Submitted by Administrator on Mon, 21/01/2019 - 22:35
January 2019 paper on 'Using Business Ecosystems Mapping to Generate new Competitive Value Propositions'
As manufacturing-firm strategies move from product-centric towards those in which a higher degree of service is associated with the product a company’s business ecosystem ‒ the collaborative network needed to build value for the customer ‒ often becomes more complex. When considering the collaborative possibilities, firms can find it challenging to identify and compare the potential value created by alternative strategic actions such as radical new partnerships and partnering arrangements. To support capability development, strategic thinking is shifting to include a broader approach to understanding and conceptualizing business ecosystems.
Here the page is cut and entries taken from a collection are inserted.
Pathway: Metabolic pathways - Eucyclogobius newberryi (tidewater goby) (part 9 of 12)
KEGG pathway eny01100
Organism: Eucyclogobius newberryi (tidewater goby) (Eukaryotes > Animals > Fishes > other Teleostei)

[Further reactions]
Tryptamine <=> Indole-3-acetaldehyde. Tryptamine + H2O + Oxygen <=> Indole-3-acetaldehyde + Ammonia + Hydrogen peroxide (R02173, EC 1.4.3.22, 1.4.3.4). Catalysed by monoamine oxidase: maoa, 140367252; diamine oxidase: aoc1 (140364824).
Pregnenolone <=> 3beta-Hydroxypregn-5-en-20-one sulfate. Pregnenolone + Sulfate <=> 3beta-Hydroxypregn-5-en-20-one sulfate + H2O (R08942, EC 3.1.6.2). Catalysed by steryl-sulfatase: sts.
Pregnenolone <=> 3beta-Hydroxypregn-5-en-20-one sulfate. Pregnenolone + 3'-Phosphoadenylyl sulfate <=> 3beta-Hydroxypregn-5-en-20-one sulfate + Adenosine 3',5'-bisphosphate (R08978, EC 2.8.2.2). Catalysed by alcohol sulfotransferase: sult2st3.
17alpha-Hydroxyprogesterone <=> Androstenedione. 17alpha-Hydroxyprogesterone + [Reduced NADPH---hemoprotein reductase] + Oxygen <=> Androstenedione + Acetate + [Oxidized NADPH---hemoprotein reductase] + H2O (R08518, EC 1.14.14.32). Catalysed by steroid 17alpha-monooxygenase / 17alpha-hydroxyprogesterone deacetylase: cyp17a1, cyp17a2.
Androstenedione <=> 11beta-Hydroxyandrost-4-ene-3,17-dione. 2 Reduced adrenal ferredoxin + Androstenedione + Oxygen + 2 H+ <=> 11beta-Hydroxyandrost-4-ene-3,17-dione + 2 Oxidized adrenal ferredoxin + H2O (R02725, EC 1.14.15.4). Catalysed by steroid 11beta-monooxygenase: cyp11c1.
11beta-Hydroxyandrost-4-ene-3,17-dione <=> Adrenosterone. 11beta-Hydroxyandrost-4-ene-3,17-dione + NADP+ <=> Adrenosterone + NADPH + H+ (R04758, EC 1.1.1.146). Catalysed by corticosteroid 11-beta-dehydrogenase isozyme 1: 140354124, 140354215.
Androstenedione <=> 5alpha-Androstane-3,17-dione. 5alpha-Androstane-3,17-dione + NADP+ <=> Androstenedione + NADPH + H+ (R10242, EC 1.3.1.22). Catalysed by 3-oxo-5-alpha-steroid 4-dehydrogenase 1: srd5a1; 3-oxo-5-alpha-steroid 4-dehydrogenase 2: srd5a2b, 140378047; 3-oxo-5-alpha-steroid 4-dehydrogenase 3 / polyprenol reductase: srd5a3.
5alpha-Androstane-3,17-dione <=> Dihydrotestosterone. 5alpha-Androstane-3,17-dione + NADPH + H+ <=> Dihydrotestosterone + NADP+ (R13220, EC 1.1.1.64). Catalysed by testosterone 17beta-dehydrogenase (NADP+): hsd17b3.
Androsterone <=> 5alpha-Androstane-3,17-dione. Androsterone + NAD+ <=> 5alpha-Androstane-3,17-dione + NADH + H+ (R02476, EC 1.1.1.-). Catalysed by 11-cis-retinol dehydrogenase / 3alpha-hydroxysteroid dehydrogenase: rdh5.
- H+ + Dodecanoyl-ACP + Malonyl-acyl-carrierprotein- -> CO2 + 3-oxotetradecanoyl-acp + ACP in the cytosol. dodecanoyl-[acyl-carrier-protein]:malonyl-[acyl-carrier-protein] C-acyltransferase (decarboxylating) (EC 2.3.1.179, 2.3.1.41), encoded by k141_48953_1227_166 or k141_65841_773_3.
- NADP + HMA <-> H+ + NADPH + 3-oxotetradecanoyl-acp in the cytosol. (3R)-3-Hydroxytetradecanoyl-[acyl-carrier-protein]:NADP+ oxidoreductase (EC 1.1.1.100), encoded by k141_75612_1238_495.
- (R)-3-Hydroxybutanoyl-[acyl-carrier protein] -> H2O + But-2-enoyl-[acyl-carrier protein] in the cytosol. (3R)-3-Hydroxybutanoyl-[acyl-carrier-protein] hydro-lyase (EC 4.2.1.59, 4.2.1.58, 4.2.1.60, 4.2.1.61), no gene assigned.
- H+ + NADH + But-2-enoyl-[acyl-carrier protein] -> NAD + Butyryl-ACP in the cytosol. Butyryl-[acyl-carrier protein]:malonyl-CoA C-acyltransferase(decarboxylating, oxoacyl- and enoyl-reducing) (EC 1.3.1.9), encoded by k141_36052_391_1158.
- H+ + Butyryl-ACP + Malonyl-acyl-carrierprotein- -> CO2 + 3-Oxohexanoyl-[acp] + ACP in the cytosol. butyryl-[acyl-carrier protein]:malonyl-[acyl-carrier-protein] C-acyltransferase (decarboxylating) (EC 2.3.1.179, 2.3.1.41), encoded by k141_48953_1227_166 or k141_65841_773_3.
- NADP + D-3-Hydroxyhexanoyl-[acp] <-> H+ + NADPH + 3-Oxohexanoyl-[acp] in the cytosol. (3R)-3-Hydroxyhexanoyl-[acyl-carrier-protein]:NADP+ oxidoreductase (EC 1.1.1.100), encoded by k141_75612_1238_495.
- (R)-3-Hydroxyacyl-[acyl-carrier protein] <-> H2O + But-2-enoyl-[acyl-carrier protein] in the cytosol. 3-hydroxyacyl-[acyl-carrier-protein] dehydratase (n-C4:0) (EC 4.2.1.59, 4.2.1.58, 4.2.1.60, 4.2.1.61), no gene assigned.
- D-3-Hydroxyhexanoyl-[acp] <-> H2O + (2E)-Hexenoyl-[acp] in the cytosol. (3R)-3-Hydroxybutanoyl-[acyl-carrier-protein] hydro-lyase (EC 4.2.1.59, 4.2.1.58, 4.2.1.60, 4.2.1.61), no gene assigned.
- H+ + NADH + (2E)-Hexenoyl-[acp] -> NAD + Hexanoyl-ACP in the cytosol. Hexanoyl-[acyl-carrier protein]:malonyl-CoA C-acyltransferase(decarboxylating, oxoacyl- and enoyl-reducing) (EC 1.3.1.9), encoded by k141_36052_391_1158.
- H+ + Hexanoyl-ACP + Malonyl-acyl-carrierprotein- -> CO2 + 3-oxooctanoyl-acp + ACP in the cytosol. hexanoyl-[acyl-carrier protein]:malonyl-[acyl-carrier-protein] C-acyltransferase (decarboxylating) (EC 2.3.1.179, 2.3.1.41), encoded by k141_48953_1227_166 or k141_65841_773_3.
- NADP + (R)-3-Hydroxyoctanoyl-[acyl-carrier protein] <-> H+ + NADPH + 3-oxooctanoyl-acp in the cytosol. (3R)-3-Hydroxyoctanoyl-[acyl-carrier-protein]:NADP+ oxidoreductase (EC 1.1.1.100), encoded by k141_75612_1238_495.
- R-3-hydroxypalmitoyl-acyl-carrierprotein- <-> H2O + (2E)-Hexadecenoyl-[acp] in the cytosol. (3R)-3-Hydroxypalmitoyl-[acyl-carrier-protein] hydro-lyase (EC 4.2.1.59, 4.2.1.58, 4.2.1.60, 4.2.1.61), no gene assigned.
- H+ + NADH + (2E)-Hexadecenoyl-[acp] -> NAD + hexadecanoyl-acp in the cytosol. Hexadecanoyl-[acyl-carrier protein]:malonyl-CoA C-acyltransferase(decarboxylating, oxoacyl- and enoyl-reducing) (EC 1.3.1.9), encoded by k141_36052_391_1158.
- H+ + NADH + (2E)-Hexadecenoyl-[acp] -> NAD + Palmitoyl-ACP in the cytosol. trans hexadecenoyl-[acp] reductase (EC 1.3.1.9), encoded by k141_36052_391_1158.
- H+ + Malonyl-acyl-carrierprotein- + Palmitoyl-ACP -> CO2 + ACP + 3-Oxooctadecanoyl-[acyl-carrier protein] in the cytosol. 3-oxoacyl-[acyl-carrier-protein] synthase (n-C18:0) (EC 2.3.1.179, 2.3.1.41), encoded by k141_48953_1227_166.
- H+ + NADPH + 3-Oxooctadecanoyl-[acyl-carrier protein] <-> NADP + R-3-Hydroxyoctadecanoyl-acyl-carrierprotein- in the cytosol. 3-oxoacyl-[acyl-carrier-protein] reductase (n-C18:0) (EC 1.1.1.100), encoded by k141_75612_1238_495.
- R-3-Hydroxyoctadecanoyl-acyl-carrierprotein- -> H2O + trans-octadec-2-enoyl-[acyl-carrier protein] in the cytosol. 3-hydroxyacyl-[acyl-carrier-protein] dehydratase (n-C18:0) (EC 4.2.1.59, 4.2.1.58, 4.2.1.60, 4.2.1.61), no gene assigned.
- (R)-3-Hydroxyoctanoyl-[acyl-carrier protein] -> H2O + (2E)-Octenoyl-[acp] in the cytosol. (3R)-3-Hydroxybutanoyl-[acyl-carrier-protein] hydro-lyase (EC 4.2.1.59, 4.2.1.58, 4.2.1.60, 4.2.1.61), no gene assigned.
- H+ + NADH + (2E)-Octenoyl-[acp] -> NAD + Octanoyl-ACP in the cytosol. Octanoyl-[acyl-carrier protein]:malonyl-CoA C-acyltransferase(decarboxylating, oxoacyl- and enoyl-reducing) (EC 1.3.1.9), encoded by k141_36052_391_1158.
- H+ + Octanoyl-ACP + Malonyl-acyl-carrierprotein- -> CO2 + 3-oxodecanoyl-acp + ACP in the cytosol. Octanoyl-[acyl-carrier protein]:malonyl-[acyl-carrier-protein] C-acyltransferase (decarboxylating) (EC 2.3.1.179, 2.3.1.41), encoded by k141_48953_1227_166 or k141_65841_773_3.
- H+ + NADPH + 3-oxodecanoyl-acp -> NADP + (R)-3-Hydroxydecanoyl-[acyl-carrier protein] in the cytosol. (3R)-3-Hydroxydecanoyl-[acyl-carrier-protein]:NADP+ oxidoreductase (EC 1.1.1.100), encoded by k141_75612_1238_495.
- (R)-3-Hydroxydecanoyl-[acyl-carrier protein] <-> H2O + (2E)-Decenoyl-[acp] in the cytosol. (3R)-3-Hydroxybutanoyl-[acyl-carrier-protein] hydro-lyase (EC 4.2.1.59, 4.2.1.58, 4.2.1.60, 4.2.1.61), no gene assigned.
- H+ + NADH + (2E)-Decenoyl-[acp] -> NAD + Decanoyl-ACP in the cytosol. Decanoyl-[acyl-carrier protein]:malonyl-CoA C-acyltransferase(decarboxylating, oxoacyl- and enoyl-reducing) (EC 1.3.1.9), encoded by k141_36052_391_1158.
- H+ + Decanoyl-ACP + Malonyl-acyl-carrierprotein- -> CO2 + 3-oxododecanoyl-acp + ACP in the cytosol. Decanoyl-[acyl-carrier protein]:malonyl-[acyl-carrier-protein] C-acyltransferase (decarboxylating) (EC 2.3.1.179, 2.3.1.41), encoded by k141_48953_1227_166 or k141_65841_773_3.
- NADP + D-3-Hydroxydodecanoyl-[acp] <-> H+ + NADPH + 3-oxododecanoyl-acp in the cytosol. (3R)-3-Hydroxydodecanoyl-[acyl-carrier-protein]:NADP+ oxidoreductase (EC 1.1.1.100), encoded by k141_75612_1238_495.
- HMA <-> H2O + (2E)-Tetradecenoyl-[acp] in the cytosol. (3R)-3-Hydroxypalmitoyl-[acyl-carrier-protein] hydro-lyase (EC 4.2.1.59, 4.2.1.58, 4.2.1.60, 4.2.1.61), no gene assigned.
- H+ + NADH + (2E)-Tetradecenoyl-[acp] -> NAD + Myristoyl-ACP in the cytosol. Tetradecanoyl-[acyl-carrier protein]:malonyl-CoA C-acyltransferase(decarboxylating, oxoacyl- and enoyl-reducing) (EC 1.3.1.9), encoded by k141_36052_391_1158.
- H+ + Myristoyl-ACP + Malonyl-acyl-carrierprotein- -> CO2 + 3-oxohexadecanoyl-acp + ACP in the cytosol. Tetradecanoyl-[acyl-carrier protein]:malonyl-[acyl-carrier-protein] C-acyltransferase (decarboxylating) (EC 2.3.1.179, 2.3.1.41), encoded by k141_48953_1227_166 or k141_65841_773_3.
- NADP + R-3-hydroxypalmitoyl-acyl-carrierprotein- <-> H+ + NADPH + 3-oxohexadecanoyl-acp in the cytosol. (3R)-3-Hydroxypalmitoyl-[acyl-carrier-protein]:NADP+ oxidoreductase (EC 1.1.1.100), encoded by k141_75612_1238_495.
- NADP + (R)-3-Hydroxybutanoyl-[acyl-carrier protein] <-> H+ + NADPH + Acetoacetyl-ACP in the cytosol. (3R)-3-Hydroxybutanoyl-[acyl-carrier protein]:NADP+ oxidoreductase (EC 1.1.1.100), encoded by k141_75612_1238_495.
- H+ + NADH + trans-2,3-Dehydroacyl-[acyl-carrier protein] -> NAD + Acyl-[acyl-carrier protein] in the cytosol. acyl-[acyl-carrier-protein]:NAD+ oxidoreductase (EC 1.3.1.9), encoded by k141_36052_391_1158.
- R-3-hydroxypalmitoyl-acyl-carrierprotein- <-> H2O + 2-Hexadecenoyl-[acyl-carrier protein] in the cytosol. (3R)-3-Hydroxypalmitoyl-[acyl-carrier protein] hydro-lyase (EC 4.2.1.59, 4.2.1.58, 4.2.1.60, 4.2.1.61), no gene assigned.
- H+ + NADH + (2E)-Octadecenoyl-[acp] -> NAD + Stearoyl-[acyl-carrier protein] in the cytosol. rxn07579 (EC 1.3.1.9), encoded by k141_36052_391_1158.
- H+ + Malonyl-acyl-carrierprotein- + cis-dec-3-enoyl-[acyl-carrier protein] -> CO2 + ACP + 3-oxo-cis-dodec-5-enoyl-[acyl-carrier protein] in the cytosol. 3-oxoacyl-[acyl-carrier-protein] synthase (n-C12:1) (EC 2.3.1.179, 2.3.1.41), encoded by k141_48953_1227_166.
- H+ + NADPH + 3-oxo-cis-dodec-5-enoyl-[acyl-carrier protein] <-> NADP + (R)-3-hydroxy-cis-dodec-5-enoyl-[acyl-carrier protein] in the cytosol. 3-oxoacyl-[acyl-carrier-protein] reductase (n-C12:1) (EC 1.1.1.100), encoded by k141_75612_1238_495.
- (R)-3-hydroxy-cis-dodec-5-enoyl-[acyl-carrier protein] -> H2O + trans-3-cis-5-dodecenoyl-[acyl-carrier protein] in the cytosol. 3-hydroxyacyl-[acyl-carrier-protein] dehydratase (n-C12:1) (EC 4.2.1.59, 4.2.1.58, 4.2.1.60, 4.2.1.61), no gene assigned.
- H+ + NADH + trans-3-cis-5-dodecenoyl-[acyl-carrier protein] <-> NAD + cis-dodec-5-enoyl-[acyl-carrier protein] in the cytosol. enoyl-[acyl-carrier-protein] reductase (NADH) (n-C12:1) (EC 1.3.1.9), encoded by k141_36052_391_1158.
- H+ + Malonyl-acyl-carrierprotein- + cis-dodec-5-enoyl-[acyl-carrier protein] -> CO2 + ACP + 3-oxo-cis-myristol-7-eoyl-[acyl-carrier protein] in the cytosol. 3-oxoacyl-[acyl-carrier-protein] synthase (n-C14:1) (EC 2.3.1.179, 2.3.1.41), encoded by k141_48953_1227_166.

The Institute for Manufacturing (IfM) and IfM Education and Consultancy Services Ltd. are applying a novel way to allow managers to visualize and understand their firm’s external complexity, which we refer to as business ecosystem value mapping. The technique has been used in strategic workshops with industry partners. This paper includes a case study of one such workshop, focusing on how the industry partner deepened their understanding of value exchange in their business ecosystem. This understanding was critical to the workshop purpose: to decide whether and how to proceed with a tender offering. From an inauspicious starting point ‒ the firm considered itself relatively uncompetitive in relation to the tender ‒ the workshop led to the identification of eight new value creation opportunities from which four propositions were selected to form the basis of an offering. The partner’s subsequent tender offering was successful. Following acceptance, the partner cited a number of these propositions as the reasons why the offering was chosen. The paper seeks to illuminate how the two-day workshop process, built on strong preparation to ensure that the right strategic questions were addressed, developed understanding and application of value creation and exchange in offerings based on collaborative ecosystems. We then suggest some implications for further work.